__Task statement__
Filter the listing below, copying every line in which the word "does" appears.

BEGIN

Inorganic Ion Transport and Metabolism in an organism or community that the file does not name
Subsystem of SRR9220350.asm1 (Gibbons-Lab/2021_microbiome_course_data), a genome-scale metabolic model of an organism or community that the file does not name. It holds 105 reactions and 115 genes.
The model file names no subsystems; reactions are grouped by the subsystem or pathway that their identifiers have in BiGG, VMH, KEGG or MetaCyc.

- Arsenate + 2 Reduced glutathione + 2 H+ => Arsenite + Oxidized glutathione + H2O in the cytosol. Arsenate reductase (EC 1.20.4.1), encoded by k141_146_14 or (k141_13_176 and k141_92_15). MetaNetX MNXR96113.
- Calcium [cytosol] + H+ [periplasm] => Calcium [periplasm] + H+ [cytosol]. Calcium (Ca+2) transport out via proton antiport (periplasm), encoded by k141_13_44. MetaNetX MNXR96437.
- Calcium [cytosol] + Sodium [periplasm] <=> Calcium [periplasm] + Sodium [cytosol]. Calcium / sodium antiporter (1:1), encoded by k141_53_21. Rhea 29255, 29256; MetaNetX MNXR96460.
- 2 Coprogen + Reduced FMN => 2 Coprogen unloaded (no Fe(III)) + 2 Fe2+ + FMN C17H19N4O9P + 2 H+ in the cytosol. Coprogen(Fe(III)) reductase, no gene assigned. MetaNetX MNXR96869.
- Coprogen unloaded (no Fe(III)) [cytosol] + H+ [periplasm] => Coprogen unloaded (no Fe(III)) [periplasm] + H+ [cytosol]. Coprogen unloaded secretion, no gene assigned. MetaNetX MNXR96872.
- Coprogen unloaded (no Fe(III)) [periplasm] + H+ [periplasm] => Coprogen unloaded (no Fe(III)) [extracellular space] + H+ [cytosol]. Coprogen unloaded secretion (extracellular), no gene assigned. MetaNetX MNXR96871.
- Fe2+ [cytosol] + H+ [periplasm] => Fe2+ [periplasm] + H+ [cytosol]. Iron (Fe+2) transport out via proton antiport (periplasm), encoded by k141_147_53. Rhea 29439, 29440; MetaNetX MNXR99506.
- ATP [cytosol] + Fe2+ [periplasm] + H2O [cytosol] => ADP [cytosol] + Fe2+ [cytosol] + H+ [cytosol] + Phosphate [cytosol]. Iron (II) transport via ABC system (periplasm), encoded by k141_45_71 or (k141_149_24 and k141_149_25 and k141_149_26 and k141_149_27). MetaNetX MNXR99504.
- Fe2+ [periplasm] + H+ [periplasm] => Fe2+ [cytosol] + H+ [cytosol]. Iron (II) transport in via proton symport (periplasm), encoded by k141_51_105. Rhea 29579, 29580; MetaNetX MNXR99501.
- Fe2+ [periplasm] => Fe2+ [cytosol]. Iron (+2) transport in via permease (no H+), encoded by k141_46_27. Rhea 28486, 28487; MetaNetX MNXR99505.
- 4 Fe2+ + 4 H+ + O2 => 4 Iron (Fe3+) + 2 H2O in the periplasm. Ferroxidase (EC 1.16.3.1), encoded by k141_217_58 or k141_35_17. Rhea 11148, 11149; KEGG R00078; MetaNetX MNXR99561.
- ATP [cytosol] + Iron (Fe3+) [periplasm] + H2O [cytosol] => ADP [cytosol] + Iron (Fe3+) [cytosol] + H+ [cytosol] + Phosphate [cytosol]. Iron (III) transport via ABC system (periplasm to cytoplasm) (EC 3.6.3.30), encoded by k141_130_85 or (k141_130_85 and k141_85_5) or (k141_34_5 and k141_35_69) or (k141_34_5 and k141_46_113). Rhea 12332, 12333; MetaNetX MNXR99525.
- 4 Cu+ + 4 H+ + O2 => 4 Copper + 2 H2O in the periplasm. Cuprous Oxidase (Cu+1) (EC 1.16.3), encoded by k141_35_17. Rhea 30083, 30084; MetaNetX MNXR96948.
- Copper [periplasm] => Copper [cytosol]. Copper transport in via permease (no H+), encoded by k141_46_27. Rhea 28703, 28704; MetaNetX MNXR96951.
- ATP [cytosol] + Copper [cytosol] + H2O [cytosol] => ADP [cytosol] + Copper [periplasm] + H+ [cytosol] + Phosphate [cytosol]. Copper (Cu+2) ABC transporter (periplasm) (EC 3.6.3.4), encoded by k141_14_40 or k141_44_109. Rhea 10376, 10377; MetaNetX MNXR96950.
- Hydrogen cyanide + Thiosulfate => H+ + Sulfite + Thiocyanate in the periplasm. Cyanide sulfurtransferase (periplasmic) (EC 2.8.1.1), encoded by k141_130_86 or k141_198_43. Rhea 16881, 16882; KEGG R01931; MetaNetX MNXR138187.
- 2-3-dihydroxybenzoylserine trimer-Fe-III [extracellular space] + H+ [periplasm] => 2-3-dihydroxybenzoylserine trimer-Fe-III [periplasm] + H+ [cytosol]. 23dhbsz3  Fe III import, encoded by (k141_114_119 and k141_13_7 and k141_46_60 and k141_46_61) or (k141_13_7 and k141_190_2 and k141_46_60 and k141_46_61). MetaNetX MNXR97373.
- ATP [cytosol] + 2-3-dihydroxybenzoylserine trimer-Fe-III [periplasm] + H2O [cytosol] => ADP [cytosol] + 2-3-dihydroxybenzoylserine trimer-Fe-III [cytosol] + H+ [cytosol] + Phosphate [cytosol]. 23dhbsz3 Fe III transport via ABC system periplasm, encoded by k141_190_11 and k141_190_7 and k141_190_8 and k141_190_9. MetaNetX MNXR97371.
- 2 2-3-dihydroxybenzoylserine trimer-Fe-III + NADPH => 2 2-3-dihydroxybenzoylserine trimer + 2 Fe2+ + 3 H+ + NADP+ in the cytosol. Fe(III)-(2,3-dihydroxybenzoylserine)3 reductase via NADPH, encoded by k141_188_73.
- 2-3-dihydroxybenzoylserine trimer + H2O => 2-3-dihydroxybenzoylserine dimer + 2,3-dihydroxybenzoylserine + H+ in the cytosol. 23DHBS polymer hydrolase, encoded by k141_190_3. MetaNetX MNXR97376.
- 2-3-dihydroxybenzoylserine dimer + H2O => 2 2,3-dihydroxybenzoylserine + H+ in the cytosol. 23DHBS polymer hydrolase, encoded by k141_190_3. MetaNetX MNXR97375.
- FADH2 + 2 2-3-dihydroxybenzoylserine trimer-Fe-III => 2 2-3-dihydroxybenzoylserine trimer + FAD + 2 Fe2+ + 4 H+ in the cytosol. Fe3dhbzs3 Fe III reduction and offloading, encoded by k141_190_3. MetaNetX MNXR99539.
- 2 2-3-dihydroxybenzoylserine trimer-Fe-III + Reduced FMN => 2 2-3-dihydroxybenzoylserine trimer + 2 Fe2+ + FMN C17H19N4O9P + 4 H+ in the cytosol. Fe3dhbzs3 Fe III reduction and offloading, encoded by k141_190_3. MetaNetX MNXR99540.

END
BEGIN

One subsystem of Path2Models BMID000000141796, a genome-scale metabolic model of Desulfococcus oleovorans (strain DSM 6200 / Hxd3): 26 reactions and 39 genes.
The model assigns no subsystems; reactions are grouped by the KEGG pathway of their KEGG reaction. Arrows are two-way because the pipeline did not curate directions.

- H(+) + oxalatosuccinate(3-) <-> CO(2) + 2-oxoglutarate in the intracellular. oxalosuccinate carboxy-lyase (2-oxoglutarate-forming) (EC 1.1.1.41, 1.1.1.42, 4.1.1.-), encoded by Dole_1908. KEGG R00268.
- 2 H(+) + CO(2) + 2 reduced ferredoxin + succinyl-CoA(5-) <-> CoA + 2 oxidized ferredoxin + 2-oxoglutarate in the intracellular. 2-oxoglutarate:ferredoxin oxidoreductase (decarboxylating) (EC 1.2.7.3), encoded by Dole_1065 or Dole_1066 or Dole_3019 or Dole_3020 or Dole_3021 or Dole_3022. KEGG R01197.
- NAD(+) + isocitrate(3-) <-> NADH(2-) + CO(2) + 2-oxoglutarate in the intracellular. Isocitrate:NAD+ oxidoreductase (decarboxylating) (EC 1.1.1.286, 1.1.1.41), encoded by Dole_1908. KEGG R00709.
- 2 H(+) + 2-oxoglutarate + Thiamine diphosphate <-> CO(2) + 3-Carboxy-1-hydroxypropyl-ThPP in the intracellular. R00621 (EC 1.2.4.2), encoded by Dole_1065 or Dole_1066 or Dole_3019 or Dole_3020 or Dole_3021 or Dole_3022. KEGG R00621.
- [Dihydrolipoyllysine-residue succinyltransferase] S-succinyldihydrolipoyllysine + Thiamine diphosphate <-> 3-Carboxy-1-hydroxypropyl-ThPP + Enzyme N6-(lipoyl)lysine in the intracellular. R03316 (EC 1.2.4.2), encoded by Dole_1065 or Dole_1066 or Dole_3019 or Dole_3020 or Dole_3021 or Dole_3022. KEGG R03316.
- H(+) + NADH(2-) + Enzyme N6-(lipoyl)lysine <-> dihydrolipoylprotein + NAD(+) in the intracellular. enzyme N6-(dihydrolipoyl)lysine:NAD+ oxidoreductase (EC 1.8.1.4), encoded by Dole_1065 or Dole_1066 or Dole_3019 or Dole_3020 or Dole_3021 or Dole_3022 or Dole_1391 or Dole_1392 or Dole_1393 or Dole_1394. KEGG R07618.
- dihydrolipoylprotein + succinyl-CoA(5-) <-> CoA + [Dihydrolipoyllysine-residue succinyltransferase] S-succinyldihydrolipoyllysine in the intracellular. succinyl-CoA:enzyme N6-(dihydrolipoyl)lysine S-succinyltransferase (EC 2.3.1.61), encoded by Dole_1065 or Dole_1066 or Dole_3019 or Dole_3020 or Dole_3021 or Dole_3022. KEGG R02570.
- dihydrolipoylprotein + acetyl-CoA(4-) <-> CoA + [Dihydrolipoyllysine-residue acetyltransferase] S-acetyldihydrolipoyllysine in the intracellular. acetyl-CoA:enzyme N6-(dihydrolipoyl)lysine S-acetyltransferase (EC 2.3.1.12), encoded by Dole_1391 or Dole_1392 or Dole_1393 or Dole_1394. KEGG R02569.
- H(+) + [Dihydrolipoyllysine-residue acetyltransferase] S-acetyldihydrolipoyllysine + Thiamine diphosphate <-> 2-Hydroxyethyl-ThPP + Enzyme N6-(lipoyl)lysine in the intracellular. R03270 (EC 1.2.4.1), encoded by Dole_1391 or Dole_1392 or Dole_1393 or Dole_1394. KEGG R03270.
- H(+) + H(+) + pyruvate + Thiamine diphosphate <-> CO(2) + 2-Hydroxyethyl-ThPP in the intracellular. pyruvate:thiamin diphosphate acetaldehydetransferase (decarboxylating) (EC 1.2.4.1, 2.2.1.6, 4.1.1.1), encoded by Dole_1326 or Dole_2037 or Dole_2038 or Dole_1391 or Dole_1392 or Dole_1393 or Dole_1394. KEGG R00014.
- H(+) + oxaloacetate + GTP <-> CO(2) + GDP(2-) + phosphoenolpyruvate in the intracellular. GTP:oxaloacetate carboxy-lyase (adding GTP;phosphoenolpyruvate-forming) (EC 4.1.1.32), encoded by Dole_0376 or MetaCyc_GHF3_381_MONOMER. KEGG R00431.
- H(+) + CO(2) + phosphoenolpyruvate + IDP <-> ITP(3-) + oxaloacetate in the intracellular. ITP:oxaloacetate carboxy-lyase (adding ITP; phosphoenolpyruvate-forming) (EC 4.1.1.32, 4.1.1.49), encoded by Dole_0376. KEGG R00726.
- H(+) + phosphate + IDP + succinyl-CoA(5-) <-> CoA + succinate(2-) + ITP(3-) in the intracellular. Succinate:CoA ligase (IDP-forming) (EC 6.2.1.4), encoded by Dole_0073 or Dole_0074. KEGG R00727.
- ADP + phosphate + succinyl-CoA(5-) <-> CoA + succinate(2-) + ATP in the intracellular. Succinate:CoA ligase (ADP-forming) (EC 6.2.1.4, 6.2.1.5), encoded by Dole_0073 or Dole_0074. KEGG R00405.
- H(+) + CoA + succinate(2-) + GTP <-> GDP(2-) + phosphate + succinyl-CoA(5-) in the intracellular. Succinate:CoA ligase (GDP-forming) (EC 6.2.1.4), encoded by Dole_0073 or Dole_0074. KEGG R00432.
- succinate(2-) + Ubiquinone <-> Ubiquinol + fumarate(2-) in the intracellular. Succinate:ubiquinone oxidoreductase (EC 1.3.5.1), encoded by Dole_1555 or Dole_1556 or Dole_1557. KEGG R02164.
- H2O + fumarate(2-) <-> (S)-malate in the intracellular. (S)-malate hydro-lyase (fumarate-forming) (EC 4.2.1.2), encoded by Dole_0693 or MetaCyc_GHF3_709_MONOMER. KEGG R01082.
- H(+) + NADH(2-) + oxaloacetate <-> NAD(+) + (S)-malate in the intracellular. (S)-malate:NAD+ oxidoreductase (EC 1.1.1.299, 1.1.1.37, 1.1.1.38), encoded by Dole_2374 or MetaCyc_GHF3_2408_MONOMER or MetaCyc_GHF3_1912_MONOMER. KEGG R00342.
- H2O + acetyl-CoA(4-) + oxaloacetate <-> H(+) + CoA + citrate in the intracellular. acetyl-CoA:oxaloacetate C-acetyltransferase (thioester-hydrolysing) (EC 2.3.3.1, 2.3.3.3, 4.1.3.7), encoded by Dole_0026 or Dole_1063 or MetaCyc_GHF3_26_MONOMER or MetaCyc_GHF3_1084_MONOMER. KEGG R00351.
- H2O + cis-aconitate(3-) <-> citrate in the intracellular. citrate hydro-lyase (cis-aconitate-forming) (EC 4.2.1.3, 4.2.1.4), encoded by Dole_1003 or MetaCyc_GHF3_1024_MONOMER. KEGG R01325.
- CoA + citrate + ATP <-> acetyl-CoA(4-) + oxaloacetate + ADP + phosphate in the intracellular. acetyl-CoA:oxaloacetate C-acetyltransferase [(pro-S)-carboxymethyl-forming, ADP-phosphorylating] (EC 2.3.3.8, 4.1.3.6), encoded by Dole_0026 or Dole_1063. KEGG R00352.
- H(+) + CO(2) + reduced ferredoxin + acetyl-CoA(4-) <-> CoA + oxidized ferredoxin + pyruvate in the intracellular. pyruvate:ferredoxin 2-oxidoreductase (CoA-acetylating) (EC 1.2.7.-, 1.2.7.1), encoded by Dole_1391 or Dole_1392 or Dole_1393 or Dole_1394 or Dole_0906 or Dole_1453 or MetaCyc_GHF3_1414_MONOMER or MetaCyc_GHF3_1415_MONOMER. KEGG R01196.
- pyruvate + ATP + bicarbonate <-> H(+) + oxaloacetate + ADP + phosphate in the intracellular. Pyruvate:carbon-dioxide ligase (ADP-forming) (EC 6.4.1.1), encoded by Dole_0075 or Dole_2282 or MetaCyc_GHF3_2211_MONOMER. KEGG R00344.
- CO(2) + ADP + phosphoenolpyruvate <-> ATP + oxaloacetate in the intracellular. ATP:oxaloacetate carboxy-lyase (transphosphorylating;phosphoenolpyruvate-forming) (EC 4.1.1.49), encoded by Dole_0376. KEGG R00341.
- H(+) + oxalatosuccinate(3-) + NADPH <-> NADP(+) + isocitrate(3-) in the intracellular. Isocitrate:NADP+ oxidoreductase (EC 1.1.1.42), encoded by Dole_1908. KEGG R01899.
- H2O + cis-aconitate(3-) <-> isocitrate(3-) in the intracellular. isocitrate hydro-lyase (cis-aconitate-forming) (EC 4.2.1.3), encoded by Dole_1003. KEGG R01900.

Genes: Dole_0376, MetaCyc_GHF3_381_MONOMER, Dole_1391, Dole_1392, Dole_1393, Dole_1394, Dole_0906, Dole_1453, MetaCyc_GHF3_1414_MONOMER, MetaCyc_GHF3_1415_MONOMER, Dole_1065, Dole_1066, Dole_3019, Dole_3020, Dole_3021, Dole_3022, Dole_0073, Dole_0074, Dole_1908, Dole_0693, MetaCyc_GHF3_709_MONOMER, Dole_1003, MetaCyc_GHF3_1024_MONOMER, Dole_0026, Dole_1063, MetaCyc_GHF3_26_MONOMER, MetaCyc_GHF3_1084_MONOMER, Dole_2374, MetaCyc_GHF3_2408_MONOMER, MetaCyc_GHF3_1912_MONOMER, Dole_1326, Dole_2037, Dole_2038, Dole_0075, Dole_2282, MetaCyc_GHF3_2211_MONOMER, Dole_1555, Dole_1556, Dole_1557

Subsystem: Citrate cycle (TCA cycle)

END

__Result of this task__
Inorganic Ion Transport and Metabolism in an organism or community that the file does not name
Subsystem of SRR9220350.asm1 (Gibbons-Lab/2021_microbiome_course_data), a genome-scale metabolic model of an organism or community that the file does not name. It holds 105 reactions and 115 genes.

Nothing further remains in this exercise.